Это они – кромсатели культуры обосновались в городах, забыли простую истину – народу «...не прожить без двуединства, \ Без братства города с селом». Спасение же таится в самой деревне. Чашечников описал период посевной, когда типичный сельский мужичок вдруг решился выйти в поле, надев белую навыпуск рубаху и «сотворив земной поклон», а после «добавил: – С Богом, – он, \ Хотя навряд ли верил в Бога». Это следование полузабытым традициям, живущим в потаённых уголках народной (генетической?) памяти поразило и самого мужичка и поэта, который одновременно радовался происходящему и не верил до конца, что новый росток настоящего пробился через года и века. Житель села, человек от земли, шёл по полю, которое помнило его пращуров, в рубахах навыпуск, с горстями пшеницы, и засевал его. А мы вымарываем из своей памяти и души былое. В этом поэту виделась трагедия. Он предрекал пожар: «Клён сгорел. Рябина догорает. \ Впереди – и Родине гореть…». Пламя раздувает каждый из нас, мир меняется необратимо, в нём «Коварство правит и металл». А на просторах России забытые всеми сёла ждут, пока проснётся народная память: «В урёме загорской домов одичавшая горстка \ Над полюшком белым белесые стелет дымы». Образ дома крайне важен для Чашечникова. Дом для него традиционно – русский мир, Россия и вписанная в неё малая родина на берегу реки Иртыш. Обязательно нужна река. Без неё никак, ведь тайга, река и память – три кита творчества Чашечникова. В молодости поэт «...мечтал построить дом: \ В конце села, за кузней, над прудом», однако, в годы зрелости привык к горемычной судьбе поэта, у которого нет своего дома, который шел по России и по творческому пути, набивая шишки, а каждый приступ боли отзывался новыми стихами.
…А дом с рябиной – будет, как помру, К нему слетятся птахи по утру И прощебечут песенку о том, Как я при жизни – не построил дом.
Поэт понимал, что народ без деревни не выживет, ведь «Сильна Россия и спокойна \ Пока крестьянин в поле есть». И пока вокруг слагали оды политикам и нуворишам, он писал «Оду крестьянским рукам». Чашечников не сводил рассказ о деревне к монохромному представлению белого и чёрного.
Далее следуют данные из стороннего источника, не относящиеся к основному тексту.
Organism: Rattus norvegicus
Source: Alliance of Genome Resources disease annotations
Evidence codes: IEA electronic annotation

Associated genes (1):
- Fancc: implicated via orthology, IEA based on FANCC (Hsa), Fancc (Mmu)

Disease: Fanconi anemia complementation group C
A Fanconi anemia that has material basis in homozygous or compound heterozygous mutation in the FANCC gene on chromosome 9q22.
Identifier: DOID:0111087
Synonyms: FA3; FAC; FACC; FANCC; FANCONI ANEMIA, GROUP C; FANCONI PANCYTOPENIA, TYPE 3
Parent terms: is a autosomal recessive disease; is a Fanconi anemia
Rnf216, Map2k4, Pmf1, Prpf38a, Nsfl1c, Taf9, Txndc15, Ckap5, Prkcsh, Tnfaip8, Ankrd13a, Gosr2, Creb1, Plekha4, Man1a, Ern1, Tomm22, Gins1, Herc1, Sowahc, Bag2, Sec23ip, Zbtb11, Gnb2, Phb1,
Tnfaip1, Iqcg, Max, Kifc5b, Atm, Ggt7, Sfpq, Mkks, Mcmbp, Ctnna1, Traj27, G3bp2, Klhl17, Brsk2, Zcwpw1, Cgas, Xpnpep3, Prep, Chkb, Nagpa, Ift52, Rpl36a, Hdlbp, Nras, Ttc3,
Bmp2k, Ppib, Tsfm, Ccdc50, Itgb2, Nemp1, Rrp36, Klf11, Mdp1, Amn1, Eno1, Acadvl, Vps54, Tox4, Safb2, Slc38a10, Mtmr3, Rassf1, Eif1a, Ap4b1, Slc29a1, Rps11, Map2k7, Tm2d2, Dok2,
Ctnna3, Tube1, Snrpb2, Arf4, Srebf1, Golgb1, Sult2b1, Nsrp1, Kdm1a, Mafg, Ap1m1, Tab1, Rab3gap2, Mmachc, Pde7a, Mxi1, Washc4, Zfp646, Cpsf2, Caprin1, Ptpn1, Aldh16a1, Rnf4, Osbpl3, Pbld1,
Gps2, Mtmr10, Or4c115, Trmt5, Gas2, Chst11, Heatr6, AA474408, Hmox1, Atp5mj, Sh3rf1, Xpo4, Gfer, Arhgdia, Metap1d, Plk2, 9430015G10Rik, Elk4, Ncoa4, Tnfsf9, Ppp1r12b, Chd1l, Aebp2, Gpi1, Rcan3,
Mterf3, Dtx3, Zfp560, Crtc2, Tmem39b, Taf5l, Zfat, Thrap3, Rps2, Rps26, Ulk2, Srsf9, Spice1, Atl3, Spcs3, Tcf12, Disp3, Arhgap45, Eaf2, Saraf, Abitram, Trim65, Prpf19, Get4, Ccdc137,
Bub1b, Traf7, Dcaf11, Clk2, Gm5447, Ube2f, Bcl7b, Slc2a1, Dctn6, Ssbp2, Ythdf2, Iqch, Vps28, Champ1, Plek, Bcs1l, Kctd5, Sh3bp2, Mier2, Zfp652, Dnttip1, Plbd2, Tcf4, Etv3, Dcaf12,
Irgm1, Dhrs1, Zfp617, Mrpl22, Rab3gap1, Gpn3, Mlh3, Myo5a, Pcmt1, Camk2d, Ccne1, Wdr4, Grhpr, Pms2, Kbtbd4, Zfp593, Foxj3, Patz1, Atf2, Pfn2, Ccnt1, Aasdh, Tmem266, Gm42957, Ccdc40,
Slc35a1, Ndrg3, Itpr2, Cnst, Zmym2, Cyp51, Purg, Myo1c, Anapc2, Dnajb4, Gm20390, Gba2, Hps1, Vav1, Bmpr1a, Odr4, Gorasp1, Peli1, Snx17, Mrpl13, Thap7, Slc35b3, Gm43552, Rpusd2, Wbp4,
Snrpa, Gdi2, Ppp1r9b, Pdik1l, Zfp386, R3hcc1, U2af1, Cdc34, Frs3, Dcakd, Stub1, Prkce, Slc12a2, Lrrc27, Ubxn2b, Foxa3, Cnpy3, Cog8, Stradb, Ppp2r5a, Zfp217, Tbcd, Ccni, Slc39a13, Atad2,
Atp6v1d, Slc25a33, Prkacb, Cep170, Nfkbia, Btf3, Eepd1, Zdhhc21, H2ac11, Nme1, Dop1a, Mier1, Agl, Tff3, Ntng2, Ddx52, Hif3a, Adprs, Trpc4ap, Dhx9, Derpc, Narf, Mmp2, Ppa1, Prkag2,
Cysltr1, Mrpl14, Prdx4, Hsf2, Usf2, Irak3, Myh10, Mtg1, Mtnd4l, Mcl1, Wiz, Proser1, Yipf2, Denr, Necap1, Numb, Mtdh, Gpx4, Eef1akmt3, Arfgef1, Erp44, Sphk2, Klhdc1, Syp, Dctn1,
Gmppb, Esco1, Oga, Get1, Ndufaf1, Cpsf3, Rpl22, Pnrc1, Tcea1, Mettl25b, Ankrd50, Plag1, Cant1, Anks3, Parg, Tia1, Dnajc5, Ddx46, Wdfy1, Akap1, Nsmaf, Ric8a, Dgat1, Cbx5, Lsm11,
Ank3, Bnip2, Nktr, Far1, Cdk13, Odf2, Mia3, Ipo7, Asb7, Bbof1, Phf7, Klf10, Rnf38, Mtf2, Ccrl2, Slc72a1, Rhoa, Serinc4, Prdx5, Zfp365, Hmgb1, Hscb, Ppp3cc, Tap2, Dph6,
Sh3bp5, Mrps27, Hdhd3, Ptpn21, Luc7l2, Ccdc15, Atp9b, Amz2, Ahcyl2, Dhx34, Srsf4, Cops5, Gm10722, Arcn1, Cnot6, Slc35e3, Ciao2b, Hint1, Plagl2, Eef2kmt, Cast, Fndc3a, Rnf114, Syf2, Cbx7,
Psmd11, Pkp4, Gls2, Atp6v0d1, Parp9, Irf8, Klhl10, Lrrc47, Phf8, Ncln, Il10rb, Slc41a2, Pik3c2b, Cep76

В описываемой им деревне, как и в реальной жизни, все цвета и полутона. Здесь и пьют и любят и страдают. Предают и каются, наивно верят в лучшее, но ждут худшего.
А пьют в Сибири здорово, Размашисто, по-русски! В пивнушках, под заборами, С закуской, без закуски. От слабости, от гордости, С друзьями и без оных, Глуша обиды-горести Вином и самогоном.
Обсуждение главных тем и животрепещущих вопросов ведётся за столом. Этакое пьяное сельское вече перемалывает одну новость за другой:
Их мозг сверлит отчаянно Иной вопрос, признаться: Случайно, не случайно ли Глупеет нынче нация. Случайно, не случайно ли, Нахально иль законно, Свой лик несут начальники В народ, аки икону?
Селяне у Чашечникова не глупы, как это показано у некоторых поэтов, не мудры, а по-детски наивны. Они такие же, как он, точнее он – такой же, как они. Селяне спрашивают у городского жителя будто у светоча знания, не понимая, что он ни о чём новом им не расскажет. Отвечая на вопрос, чего теперь ждать, он сообщал: «– Не ведаю, \ Но будет худо, братцы!». Предощущение грядущего пожара не оставляло. А иначе и не может быть, ведь по всей стране «…Стоят обелиски, как надолбы, \ Пред новою сечей большой». Чашечников постоянно ждал слома, новых испытаний, не привыкший жить спокойно и мирно, уверенный, что в спину вонзится нож и понимающий – нужно успеть высказаться. Россия в представлении поэта – страна, «которая вечно кого-то и что-то мучительно ждёт. При этом всё в мире не случайно, всему есть своё место в божием замысле. Даже листья на деревьях нужны «Чтобы присел усталый путник в тень», добро и зло тесно сплетены. «Зарю предвещая, кричат петухи в полумгле» и кажется, что добро победило, «Но вороны взмыли в ненастное плоское небо». Быть может, и Россия несёт свой крест, проходит своим путём. Однако, небо над Россией родное для поэтов и птиц – перелётных, парящих под облаками и за облаками, витающих в облаках. «Не всё то небо, что у нас в России, \ Но, птицы, ваша родина – у нас!». Чашечников и сам как та птица, улетел, чтобы вновь и вновь возвращаться на родину, пусть и в воспоминаниях.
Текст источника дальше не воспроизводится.